(C) Friedemann Wulff-Woesten, (symbolisch; kein Bezug), 2010, Bild: flickr (nicht portiert) (CC BY-NC-SA 2.0)

Verfassungs- und Europarechtler würden lauf Informationen von "Welt am Sonntag" Verfassungsklagen gegen die Anleihenaufkäufe der Europäischen Zentralbank (EZB) nur wenig Chancen auf Erfolg einräumen. Man bezeichnet die Klageanstrengungen als "reinen Verzweiflungsakt" der Euro-Gegner, so Christoph Schalast, Professor für Europarecht an der Privathochschule Frankfurt School of Finance & Management.
Die Euro-Rettungspolitik wird am 11. und 12. Juni 2013 durch das deutsche Bundesverfassungsgericht geprüft.

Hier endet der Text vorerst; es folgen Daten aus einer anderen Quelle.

Column: 41467_2025_62523_MOESM11_ESM.xlsx-Fig_5a-g-Unnamed_51
Genes (834): A1BG, A2M, ABCB6, ABI3BP, ACTA2, ACTG2, ACTN1, ADAM12, ADAM33, ADAMTS1, ADGRA2, ADISSP, AEBP1, AFF2, AFF3, AGT, AHR, AK1, ALDH1A2, ALDH1A3, ALDH1L2, ANGPTL2, ANKRD50, ANOS1, ANTXR1, ANXA5, ANXA6, AP3S1, APCDD1, APOD, AQP1, ARF4, ARHGAP24, ARHGAP28, ARHGEF25, ARID5B, ARMCX1, ARMCX2, ARMCX3, ASPN, ASS1, ATF5, ATL3, ATP1A2, ATP6V0E1, AXIN2, B2M, B3GNT9, BCL7C, BGN, BICC1, BIN1, BLOC1S1, BMERB1, BMP1, BMP2, BMP5, BNC2, BOC, BST2, C11orf24, C11orf96, C12orf57, C19orf38, C1QL1, C1QTNF2, C1QTNF3, C1QTNF5, C1QTNF7, C1R, C1S, C1orf122, C1orf54, C8orf88, CALD1, CALU, CAMK1, CAMK2D, CAMK4, CAMLG, CAPN6, CAVIN1, CBR1, CCDC80, CCDC85B, CCN1, CCPG1, CD248, CD302, CD44, CD63, CD81, CD99, CDC25B, CDC42EP1, CDC42EP2, CDC42EP5, CDH11, CDK2AP1, CEBPB, CERCAM, CFH, CHAC1, CHI3L1, CHPF, CKAP4, CLEC3B, CLIP3, CLMP, CLU, CMPK1, CMTM3, CNIH1, CNPY4, CNRIP1, CNTLN, COL11A1, COL12A1, COL14A1, COL15A1, COL16A1, COL1A1, COL1A2, COL21A1, COL23A1, COL2A1, COL3A1, COL4A1, COL5A1, COL5A2, COL5A3, COL6A1, COL6A2, COL6A3, COL8A1, COL9A1, COLEC12, COMMD6, COPA, COPG1, COPRS, COPZ2, COXFA4L2, CPE, CPED1, CPQ, CPXM1, CRABP1, CREB3L1, CRISPLD1, CRTAP, CRYM, CSPG4, CSRNP1, CSRP2, CTDNEP1, CTDSP2, CTHRC1, CTSB, CTSK, CYBRD1, CYTH3, DAAM2, DAB2, DACT3, DCHS1, DCN, DDIT3, DDR2, DIO3, DKK2, DKK3, DLC1, DLK1, DNM1, DOK5, DPT, DPYD, DPYSL2, DPYSL3, EBF1, EBF2, ECM1, ECRG4, EDIL3, EDNRA, EEF1A1, EEF1B2, EEF1D, EEF2, EFEMP2, EGFL6, EGR1, EGR2, EHD2, EID1, EIF1, EIF3F, EIF3L, EIF4EBP1, ELK3, ELN, EMILIN1, EMILIN3, EML4, EMP1, EMP2, EMP3, ENG, ENTPD1, EPHB3, EPS8, ETS1, EVA1B, F2R, FABP3, FAM110B, FAM114A1, FAM171B, FAM20A, FAM43A, FAP, FAT1, FAT4, FAU, FBLN1, FBLN2, FBLN5, FBN1, FBN2, FBXL7, FCGRT, FERMT2, FEZ1, FGFR1, FHL1, FHL2, FHL3, FIBIN, FILIP1L, FKBP10, FKBP7, FKBP9, FLNC, FLRT2, FMOD, FN1, FNDC1, FNDC3B, FOS, FOXC2, FOXD1, FOXF1, FOXF2, FOXS1, FRMD6, FRZB, FSTL1, FTH1, FTL, FXYD1, FXYD5, FZD1, GABARAP, GAS2, GAS7, GDF10, GDF15, GEM, GLIPR1, GLT8D2, GMDS, GNB4, GNG12, GNPTG, GOLGA2, GOLIM4, GOLM2, GPC3, GPM6B, GPNMB, GPX7, GPX8, GREM1, GREM2, GSN, GSTM3, GUCY1A1, GUCY1B1, GXYLT2, GYPC, H1-0, HAPLN1, HAS2, HDLBP, HERPUD1, HEY2, HEYL, HGF, HLA-A, HLA-B, HLA-E, HM13, HMCN1, HOXB4, HSP90B1, HSPA12B, HSPB7, HTRA1, IDS, IER3, IFI16, IFI6, IFITM1, IFITM2, IFITM3, IGF1, IGF2, IGFBP3, IGFBP4, IGFBP5, IGFBP7, IL11RA, IMPDH2, INHBA, INKA1, ISLR, ITGA1, ITGA11, ITGA5, ITGA8, ITGBL1, ITM2A, ITM2C, ITPRIPL2, JAM2, JAM3, JDP2, JOSD2, JPH4, JTB, JUNB, JUND, KANK2, KCNE4, KCNMA1, KCTD12, KDELR2, KDELR3, KLF10, KLF2, KRT10, LAMA2, LAMA4, LAMB2, LAMC1, LAMC3, LAMP5, LAPTM4A, LARP6, LASP1, LBH, LDB2, LEF1, LGALS1, LHFPL6, LITAF, LIX1L, LMNA, LOX, LOXL1, LOXL2, LPAR1, LRP1, LRP10, LRRC17, LRRN4CL, LSAMP, LTBP1, LTBP2, LTBP4, LUM, LURAP1L, LYPD1, MAFB, MAGED2, MAGEH1, MAP1A, MAP1B, MAP1LC3A, MAP3K20, MAP4, MAP7D3, MARVELD1, MATN2, MATN3, MDFI, MEIS1, MEIS3, MEOX2, MEST, MFAP2, MFAP4, MGAT1, MGLL, MGP, MKX, MME, MMP11, MMP14, MMP2, MMP23B, MORC4, MOXD1, MPG, MRC2, MRGPRF, MSC, MSMO1, MSN, MSRB3, MTHFD2, MXRA5, MXRA8, MYADM, MYDGF, MYL9, MYLK, MZT2B, NBL1, NDN, NDNF, NEFL, NEK6, NENF, NET1, NFATC4, NFIB, NFIC, NFIX, NGFR, NID1, NID2, NKD1, NKD2, NME2, NNMT, NOP53, NPAS2, NPDC1, NPR3, NPTX2, NPW, NQO1, NR2F1, NR4A1, NREP, NRK, NRP1, NRXN2, NT5E, NTAN1, NTM, NTRK2, NUCB1, NUCB2, NUMBL, NUPR1, NXPH4, OAF, OAT, OGN, OLFM2, OLFML1, OLFML2B, OLFML3, OMD, OS9, OSMR, OSR1, OSR2, OST4, OSTC, P3H1, P3H3, P3H4, P4HA1, P4HA2, P4HA3, P4HB, PAG1, PAK3, PALLD, PAPPA, PAPSS2, PARVA, PCDH18, PCOLCE, PDE3A, PDGFRA, PDGFRB, PDGFRL, PDIA5, PDLIM2, PDZRN3, PEA15, PFDN5, PHEX, PHLDA1, PHLDB1, PIP4P2, PIR, PLAC9, PLAGL1, PLAT, PLCB1, PLEKHA4, PLOD1, PLOD3, PLPP1, PLPP3, PLPP5, PLPPR2, PLPPR4, PLSCR4, PLXDC1, PLXDC2, PLXNC1, PLXND1, PMEPA1, PMM1, PMP22, PNRC1, POLD4, POSTN, PPIB, PPIC, PPM1M, PPP1R14A, PPP1R18, PRAF2, PRELP, PRICKLE1, PRKG1, PRR16, PRRX1, PRRX2, PRSS35, PSD, PTEN, PTGDS, PTGIS, PTH1R, PTK7, PTN, PTX3, PXDN, PYCR1, QSOX1, RAB13, RAB31, RAB32, RABAC1, RAI14, RAMP2, RARA, RARG, RARRES2, RASL12, RBM3, RCN1, RCN3, RDH10, RECK, RERG, RFTN2, RGCC, RGS10, RGS16, RGS3, RHOBTB1, RHOJ, RNASE4, RNF150, RNF175, RNF24, RPL10, RPL10A, RPL12, RPL13, RPL13A, RPL14, RPL15, RPL17, RPL18A, RPL19, RPL21, RPL23A, RPL26, RPL27A, RPL28, RPL30, RPL32, RPL34, RPL36A, RPL37, RPL37A, RPL39, RPL4, RPL9, RPLP0, RPLP1, RPLP2, RPS11, RPS12, RPS13, RPS16, RPS18, RPS19, RPS20, RPS21, RPS23, RPS25, RPS26, RPS27, RPS27A, RPS28, RPS29, RPS3, RPS3A, RPS4X, RPS5, RPS6, RPS8, RRAS, RRBP1, RSU1, RTL8C, RUNX1, RUNX1T1, S100A4, S100A6, SARAF, SBSPON, SCARA3, SCARF2, SCPEP1, SCRG1, SCUBE2, SDCBP, SEC11A, SEC13, SEC23A, SEC24D, SEC31A, SEC61B, SEC62, SELENBP1, SELENOM, SELENOP, SEMA5A, SEPTIN11, SEPTIN6, SEPTIN7, SERF2, SERP1, SERPINB6, SERPINE1, SERPINE2, SERPINF1, SERPING1, SERPINH1, SERTAD1, SERTAD4, SFRP1, SFRP2, SGCB, SGCD, SGCE, SH3BGRL, SH3BGRL3, SH3KBP1, SHC1, SHISA4, SHMT2, SIGMAR1, SIX2, SLC16A2, SLC1A5, SLC25A32, SLC25A6, SLC29A1, SLC39A13, SLC40A1, SLC66A3, SMIM29, SMIM3, SMOC2, SNAI2, SNCAIP, SNX3, SOCS1, SOCS3, SORBS1, SORBS3, SOSTDC1, SPARC, SPARCL1, SPATS2L, SPON1, SPON2, SPRED1, SPRY1, SPRY2, SRI, SRM, SRPX, SRPX2, SSC5D, SSPN, SSR1, SSR2, SSR3, SSR4, ST3GAL4, ST6GALNAC3, STAT3, STING1, STK3, STOM, STT3A, SULF2, SVEP1, SVIL, SYDE1, SYNPO, TACC1, TAGLN, TAMALIN, TBX18, TBX2, TCEA1, TCEA3, TCEAL3, TCEAL7, TCEAL9, TCF12, TCF21, TCF4, TENT5A, TFPI, TGFB1, TGFB1I1, TGFB3, TGFBI, TGFBR2, TGFBR3, THBS1, THBS2, THRA, TIMP1, TIMP2, TIMP3, TLL2, TLN1, TMED2, TMED3, TMEM100, TMEM119, TMEM158, TMEM204, TMEM214, TMEM243, TMEM263, TMEM35B, TMEM45A, TMSB10, TNC, TNFAIP6, TNFRSF1A, TNFSF12, TNS2, TOMM7, TOR1AIP1, TPM2, TPM4, TPST1, TPT1, TRAM1, TRAM2, TRIB3, TRIL, TRIM47, TRPS1, TSC22D3, TSHZ3, TSKU, TSPAN11, TSPAN4, TSPAN5, TSPO, TUBB2A, TUBB6, TWF2, TWIST1, TWIST2, TWSG1, TXNDC15, TXNDC5, TYRP1, UNC5B, VASN, VAT1, VCAM1, VCAN, VEGFB, VIM, VKORC1, VSTM4, WFDC1, WIPF1, WIPI1, WNT11, WNT5A, WWTR1, XBP1, YIF1A, ZCCHC24, ZEB1, ZEB2, ZFP36, ZFP36L1, ZNF385D, ZNF503

Column: 41467_2025_62523_MOESM11_ESM.xlsx-Fig_5a-g-Unnamed_54
Genes (637): A1BG, ABCC9, ABI3BP, ABLIM3, ABRAXAS1, ACTA1, ACTC1, ACTN2, ACVR2A, ADAMTS5, ADISSP, ADSL, AFAP1L1, AHCY, AHNAK2, AK1, AKR1B1, AKR1C1, AKR1C2, ALPK2, ANK2, ANKRD36C, ANKRD44, ANKRD50, ANP32B, ANTXR2, ANXA6, APEX1, APOBEC2, ARHGAP15, ARHGAP24, ARHGEF2, ARMCX1, ARMCX2, ARMCX6, ARPP21, ATF7, ATP2A1, ATP5MC2, BARX2, BCAT1, BIN1, BLCAP, BRD3, BST2, BTF3, C12orf57, C14orf132, C1QTNF2, C1QTNF3, C1orf105, C8orf88, CACNA1S, CACNA2D1, CACNB1, CAMK2D, CAMLG, CAP2, CAPN6, CASQ2, CAV3, CAVIN1, CAVIN4, CCDC141, CCDC88A, CCNB1IP1, CCND3, CCNG2, CCNI, CD44, CD82, CDC25B, CDC42EP1, CDC42EP2, CDH11, CDH13, CDH15, CDH7, CDK6, CDKN1C, CDO1, CELF2, CFH, CFL2, CHN2, CHODL, CHRNA1, CHRNB1, CHRND, CHRNG, CITED1, CKM, CLCN5, CLIP3, CLMP, CLSTN2, CNN3, CNRIP1, COA4, COBL, COL15A1, COL19A1, COL1A2, COL21A1, COL23A1, COL25A1, COL3A1, COL5A1, COL6A2, COL6A3, CORO7, COXFA4L2, CRIP2, CRTAP, CSNK2A2, CSRP3, CXCR4, CYB5R1, DBN1, DCN, DCX, DDR2, DDX10, DES, DIPK2A, DLG2, DMD, DMPK, DOK7, EDN3, EEF1A1, EEF1A2, EEF1B2, EEF1D, EEF1G, EEF2, EFHD2, EGLN3, EHBP1L1, EHD2, EIF2S3, EIF3E, EIF3F, EIF3G, EIF3H, EIF3K, EIF3L, EIF4A2, ELN, EMILIN1, EML4, EMP2, EMP3, ENO3, EPHA3, ERBB3, EYA4, FABP3, FAM110B, FAM171A2, FAU, FBL, FBLN1, FBXL22, FBXO10, FERMT2, FGF5, FGF7, FGF9, FGFR4, FHL1, FHL3, FIBIN, FILIP1, FITM1, FKBP7, FLNC, FNDC5, FOXF2, FRMPD1, FXR1, FXYD1, FZD4, GADD45G, GAS1, GATM, GJD2, GJD4, GLIPR2, GLT8D2, GNB4, GPC3, GPI, GPM6B, GPX7, GRHPR, GSN, GSTM3, GUCY1B1, GXYLT2, H1-0, H1-2, H1-3, H2AC25, H3C4, H4C3, HADHA, HES6, HEY1, HEYL, HIF3A, HIGD2A, HIPK3, HJV, HNRNPA1, HOXB4, HRC, HSP90AB1, HSPB1, HSPB2, HSPB3, IFITM2, IGBP1, IGF2, IGFBP3, IGSF1, IL11RA, IL17B, IMPDH2, INKA2, INPP4B, INPPL1, ITGA4, ITGA7, ITM2A, JAM2, JAM3, JOSD2, JPH1, JPT1, JSRP1, KANK2, KATNBL1, KCNH2, KCNMA1, KCTD12, KIF24, KLF2, KLHL13, KLHL31, KLHL40, KLHL41, KREMEN1, LAMA2, LAMA4, LDB3, LFNG, LGALS1, LGI2, LHFPL6, LIX1L, LMCD1, LMNA, LMOD3, LNPEP, LPAR4, LRIG1, LRRC3B, LRRN1, LTBP4, MACROD1, MAMSTR, MAP1A, MAP2K5, MAP4, MAP4K4, MAPK15, MATN2, MCU, MEF2C, MEF2D, MEGF10, MEST, MET, METAP2, MFAP4, MGLL, MGP, MICAL1, MICOS13, MLLT3, MMP23B, MOXD1, MPPED2, MRAP2, MRAS, MRLN, MSC, MSN, MSTN, MTURN, MUSK, MXD3, MYADM, MYBPC1, MYBPC2, MYBPH, MYC, MYF5, MYF6, MYH3, MYH8, MYL1, MYL11, MYL4, MYL6B, MYMK, MYMX, MYO18B, MYOD1, MYOG, MYOM1, MYOM3, MYOT, MYOZ2, MYPN, NACA, NAP1L1, NAV3, NBL1, NCAM1, NCOA1, NEB, NECAB3, NEFL, NEFM, NES, NEXN, NFIB, NFIC, NGFR, NKD1, NMRK2, NOB1, NOP53, NPM1, NPW, NRK, NSA2, NTF3, NUMBL, OAF, OLA1, OLFML2A, OLFML2B, OLFML3, OSR2, OSTC, OXA1L, P4HA2, PABPC1, PABPC4, PAG1, PAPSS1, PARM1, PAX7, PCBP4, PCDH18, PCOLCE, PDE1C, PDE4DIP, PDGFC, PDLIM3, PDLIM4, PEG10, PFKM, PGM5, PHB2, PHLDB2, PITX2, PITX3, PMP22, POLA2, POLR1E, POLR3D, PPP1R14B, PQBP1, PRDM8, PRDX6, PRICKLE1, PRLR, PRR32, PRSS53, PRUNE2, PSEN2, PTGDS, PTGR3, QKI, RACK1, RALGPS2, RAPSN, RARA, RARRES2, RASL11B, RASSF3, RASSF4, RBFOX2, RBM20, RBM24, RBPJ, RELL1, RGMB, RGS10, RGS16, RGS2, RGS3, RPL10, RPL10A, RPL11, RPL12, RPL13, RPL13A, RPL14, RPL15, RPL17, RPL18, RPL18A, RPL19, RPL21, RPL22, RPL22L1, RPL23, RPL23A, RPL24, RPL26, RPL27, RPL27A, RPL28, RPL29, RPL3, RPL30, RPL31, RPL32, RPL34, RPL35, RPL35A, RPL36, RPL36A, RPL37, RPL37A, RPL38, RPL39, RPL4, RPL41, RPL5, RPL6, RPL7, RPL7A, RPL8, RPL9, RPLP0, RPLP1, RPLP2, RPRM, RPS11, RPS12, RPS13, RPS14, RPS15, RPS15A, RPS16, RPS17, RPS18, RPS19, RPS2, RPS20, RPS21, RPS23, RPS24, RPS25, RPS26, RPS27, RPS27A, RPS28, RPS29, RPS3, RPS3A, RPS4X, RPS5, RPS6, RPS7, RPS8, RPS9, RPSA, RSL1D1, RTL8C, RTN2, RUNX1T1, RXRG, RYR1, RYR2, RYR3, S100A4, S100A6, SACS, SCHIP1, SCN7A, SCRIB, SDC3, SELENOW, SEMA6A, SEMA6B, SEPTIN11, SEPTIN4, SEPTIN5, SGCA, SGCB, SGCD, SGCG, SH3BGRL3, SHD, SHMT2, SHOX2, SIRT2, SIX2, SKP2, SLC16A2, SLC24A3, SLC25A6, SLC29A1, SLF2, SLN, SMARCD3, SMC6, SMPX, SMYD1, SNAI1, SNTB1, SOHLH2, SOX8, SP5, SPARC, SPARCL1, SPATS2L, SPEG, SPRY1, SRL, SRPK3, SSR2, ST6GALNAC5, STAC3, STARD13, STC2, SVIL, SYNPO2L, SYTL3, TAF1D, TAL2, TAMALIN, TANC1, TBX1, TBX15, TCEA3, TCEAL7, TCEAL9, TCF12, TCF4, TEAD4, TENM3, TGFB1I1, THG1L, TMEM119, TMEM120A, TMEM38A, TMEM38B, TMEM45A, TMEM65, TMOD1, TMTC1, TNC, TNNC1, TNNC2, TNNI1, TNNI2, TNNT1, TNNT2, TNNT3, TNPO1, TOMM7, TPM2, TPPP3, TPT1, TRDN, TRIM55, TRIM63, TRIM72, TSC22D3, TSHZ1, TSHZ3, TSPAN15, TSPAN33, TSPAN7, TSPO, TTLL7, TTN, TUBB2A, TUBB6, TXLNB, UBA52, UBXN1, UNC45B, UQCRH, USO1, UTP11, UTP14A, VASH2, VGLL2, VGLL3, VIM, VKORC1, VPS51, VSTM4, WDR44, WDR5, WRNIP1, WWTR1, XIRP2, YBX1, YBX3, ZBTB18, ZCCHC24, ZEB1, ZEB2, ZFPM2, ZNF106, ZNF536, ZNF556
Column: JEM_20190185_TableS1.xlsx-Table_S9-Unnamed_42
Caption: Tables S1-S9 (XLS)
Genes (48): ABCA12 ADA2 ADAM23 AIF1L APOO ASCC3 BBC3 BEST3 C11orf52 C8orf48 DRC7 ERMN FOXG1 HOXC13 IRX1 ITGB3 JTB KCNE5 KCNK3 KRTAP5-1 MYCL NAPG NUDT15 ONECUT2 OR56B1 PFDN2 POLA1 PPP1R42 ROM1 SDC1 SERPINA10 SETD5 SOX30 SUDS3 TBX1 TENM1 TGM6 THOC2 TIGIT TMEM39A TPD52L3 TRIM9 TSPAN4 TSPYL6 USP51 WBP2 XKR6 ZNF768

Column: JEM_20190185_TableS1.xlsx-Table_S9-Unnamed_43
Caption: Tables S1-S9 (XLS)
Genes (76): ACAP1 ACIN1 AP1G2 ARFGAP1 ARHGEF1 ARRDC1 ARRDC2 ATG13 ATP13A1 BTN3A2 CCS CD99L2 CIC CLN3 CNOT3 CNOT4 CORO1A CRAMP1 CRTC2 CSNK1G2 DDX23 DGKD DHX16 DLGAP4 EGLN2 ERCC5 EXOC3 FAM234A GBA2 GOLGA1 GPAA1 GPATCH3 GTF3C1 HDAC7 ITPKB KHNYN KIF13B MAN2B1 MAPK8IP3 MGAT4B MGRN1 MIGA2 MRTFA NAA60 NADSYN1 NELFB NISCH NPLOC4 PNKP PNPLA6 POLDIP3 PPP2R5D PYGB RASGRP2 RHOT2 RNF44 RNH1 RPS6KA4 SDF4 SERTAD2 SETDB1 SLC35H1 SRRT STARD3 STRN4 SURF4 TAOK2 TBC1D20 TBC1D2B TRAPPC12 TRAPPC9 USF2 USP34 VPS52 ZBTB17 ZNF524

Column: JEM_20190185_TableS1.xlsx-Table_S9-Unnamed_44
Caption: Tables S1-S9 (XLS)
Genes (18): BUB1B CCNB1 CDC25A CDCA3 CENPE CENPW CKAP2L EXO1 HJURP KIF14 KIF15 KIF20A KIF2C MCM10 NUF2 POLE2 POLQ SLC27A2

Column: JEM_20190185_TableS1.xlsx-Table_S9-Unnamed_45
Caption: Tables S1-S9 (XLS)
Genes (65): AARSD1 AVEN BOLA3 BYSL C1QBP CAD CCDC106 CTPS1 DFFA DOLK EEF1AKMT1 EIF2AK3 EIF5B EXD2 FAHD2B FAM3C GCN1 GLMN GLS GPX7 GTF2H4 HLTF HSPE1 IMP4 IMPDH2 IPO4 ITGB3BP LAS1L LSM5 MAGEH1 MPHOSPH9 MRPL40 MRPS24 NARS2 NAXE NDUFAF2 NDUFAF4 NFE2L3 NOP58 NOPCHAP1 NUBPL NUDCD2 PCCA PDIK1L PPRC1 PXMP2 RAD51C RITA1 RPAP1 RPL23A RPL3 RWDD2A SEH1L SETBP1 SLC5A6 TAF1A TIMM44 TMEM41A TMEM97 TRIM32 UQCC2 ZDHHC23 ZNF260 ZNF544 ZNF696

Column: JEM_20190185_TableS1.xlsx-Table_S9-Unnamed_46
Caption: Tables S1-S9 (XLS)
Genes (41): BAZ1A BCL3 CARD6 CLEC12A CPEB4 CSTA DRAM1 EIF4E3 FCER1G FES GNB2 HK3 HSPA6 LAMP2 LILRA2 LILRB3 LRRC25 MARCKS MCTP1 MNDA NCF1 NFKBIA NLRC4 NLRP3 NTSR1 PILRA PLAUR PLIN3 POLR2J3 RAB20 RASGRP4 SERPINB1 SIGLEC9 SLC22A17 SLC36A1 STK3 STX11 TBC1D8 TMEM154 VASP VPS9D1

Column: JEM_20190185_TableS1.xlsx-Table_S9-Unnamed_47
Caption: Tables S1-S9 (XLS)
Genes (33): ANO6 ARHGAP21 C19orf33 CCDC9B CD151 CD9 CDKN1A CLIP2 ENKUR FNBP1L GFI1B H2AC8 H2BC11 H3C10 H3C14 H3C7 LIMS1 LMNA MAP3K7CL MAX MGLL NCKAP1 NFIB OXTR PLA2G12A PLAAT1 RAB27B RUFY1 SYNM TAX1BP3 THBS1 ZNF185 ZNF385D

Column: JEM_20190185_TableS1.xlsx-Table_S9-Unnamed_48
Caption: Tables S1-S9 (XLS)
Genes (27): ATF7IP2 BAG3 BCAS4 C12orf57 CD8B CLYBL CRIP2 DMAC1 FAM171A1 FBLN5 FBXL16 GCSAM HSD17B8 LRIG1 PDE6B PKIA POLR1E PVRIG SIDT1 SPAG16 USP36 ZFP82 ZNF30 ZNF525 ZNF548 ZNF549 ZNF550

Column: JEM_20190185_TableS1.xlsx-Table_S9-Unnamed_49
Caption: Tables S1-S9 (XLS)
Genes (28): APOBEC3H CCNF CDCA2 CDCA8 CENPF DSCC1 ERCC6L EZH2 FANCI FBXO5 FEN1 GMNN MAD2L1 MCM2 MTFR2 NDC80 OIP5 PRR11 PSAT1 RAD51AP1 SGO1 SGO2 SMC2 TIMELESS TIPIN TROAP UBE2T UCK2

Column: JEM_20190185_TableS1.xlsx-Table_S9-Unnamed_50
Caption: Tables S1-S9 (XLS)
Genes (53): AGPS BRAT1 C14orf93 C2CD5 C5orf15 CHMP6 CMTM7 COASY CPT2 CUEDC2 DAGLB DERL2 DHRS1 EDEM1 ELK1 ELOC ERLIN2 ETFB GSTK1 GTF2E2 GUSB KLF13 MGME1 MSH3 MVB12A MYPOP NCKAP1L NDUFA7 NDUFAF7 NEDD8 PER2 PSMB10 PSMD2 RPS9 RRAS SAFB SCAND1 SLC25A20 SMUG1 SNAPIN STING1 SUCLG1 SUOX TBL2 TIMMDC1 TMED1 TSPAN17 TTI2 UBE2L3 VPS16 VPS26B WRNIP1 ZDHHC13

Column: JEM_20190185_TableS1.xlsx-Table_S9-Unnamed_51
Caption: Tables S1-S9 (XLS)
Genes (17): ACSL6 ALDH5A1 BPGM CTSE FLCN GYPA HEMGN HEPACAM2 RAD23A RFESD RHD RPIA SPTB TFDP2 TMEM158 TSPAN7 USP12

Einige der Europa- und Verfassungsrechtler würden die gefahrene Politik der Europäischen Zentralbank zwar für rechtlich problematisch halten, doch seien Anleihenaufkäufe kompetenzwidrig, sagte der Europarechtler und frühere deutsche Verteidigungsminister Rupert Scholz zur Thematik.
Man gehe nicht davon aus, dass das Bundesverfassungsgericht der Klage stattgeben wird. "Ich denke, dass sich die Verfassungsrichter scheuen werden, der [Europäischen Zentralbank] so gravierende Kompetenzverstöße vorzuwerfen, dass sie nicht nur gegen Europarecht verstoßen, sondern auch gegen deutsches Verfassungsrecht", sagt Helmut Siekmann, Professor für Währungs- und Notenbankrecht an der Universität Frankfurt.
Ein solches Urteil könnte dramatische Auswirkungen haben."Mit einer solchen Entscheidung wäre nicht nur die gemeinsame Geldpolitik am Ende, sondern auch die [Europäische Union] insgesamt", sagt der Speyerer Verfassungsrechtler Joachim Wieland. Hinzu würde auch noch eine andere Hürde kommen.
So hatte sich das deutsche Bundesverfassungsgericht "quasi" dazu verpflichtet, keine derart gravierenden Kompetenzverletzungen zu rügen, ohne den Europäischen Gerichtshof (EuGH) mit einzubinden. "In Karlsruhe hat man sicherlich Hemmungen, den Fall dem [Europäischen Gerichtshof] vorzulegen, zumal das Risiko besteht, dass man die Sache dort ganz anders beurteilt und keinerlei Verstoß gegen EU-Recht sieht", sagt Oliver Sauer, Staatsrechtler beim Centrum für Europäische Politik (CEP) in Freiburg.
"Die bisherigen Erfahrungen sprechen eher dafür, dass sie den OMT-Beschluss für noch eben zulässig erklären werden, aber die engen Grenzen aufzeigen, bis zu denen die Europäische Zentralbank gehen darf", so Siekmann in seinen Ausführungen zur Sache. Auch Wieland erwartet, dass das Bundesverfassungsgericht das Programm zwar billigt, aber auch sagen wird, was die Europäische Zentralbank nicht darf - nämlich "dass ein Anleihenkaufprogramm eben nur zulässig ist, wenn es der Stabilisierung der Finanzmärkte dient und nicht der Staatsfinanzierung."
Damit, so hofft man, hätte das Verfahren beim Bundesverfassungsgericht doch noch eine Wirkung. "Im Ergebnis werden dadurch die Spielräume für künftige Maßnahmen der Europäischen Zentralbank deutlich eingeschränkt werden", glaubt Siekmann. Es könnte der Europäischen Zentralbank schwerer fallen, die eng gefassten Bedingungen des OMT-Programms wieder über den Haufen zu werfen, wenn es die Not eines Krisenlandes geboten erscheinen lässt.
Doch auch derartige Bedingungen wären für die Europäische Zentralbank wohl nicht bindend. "In diesem Fall zeigt sich einmal mehr Macht und Ohnmacht des Bundesverfassungsgerichts", sagt der Staatsrechtler Wieland. Es könne eben nicht für sich in Anspruch nehmen, abschließend über Europarecht zu urteilen.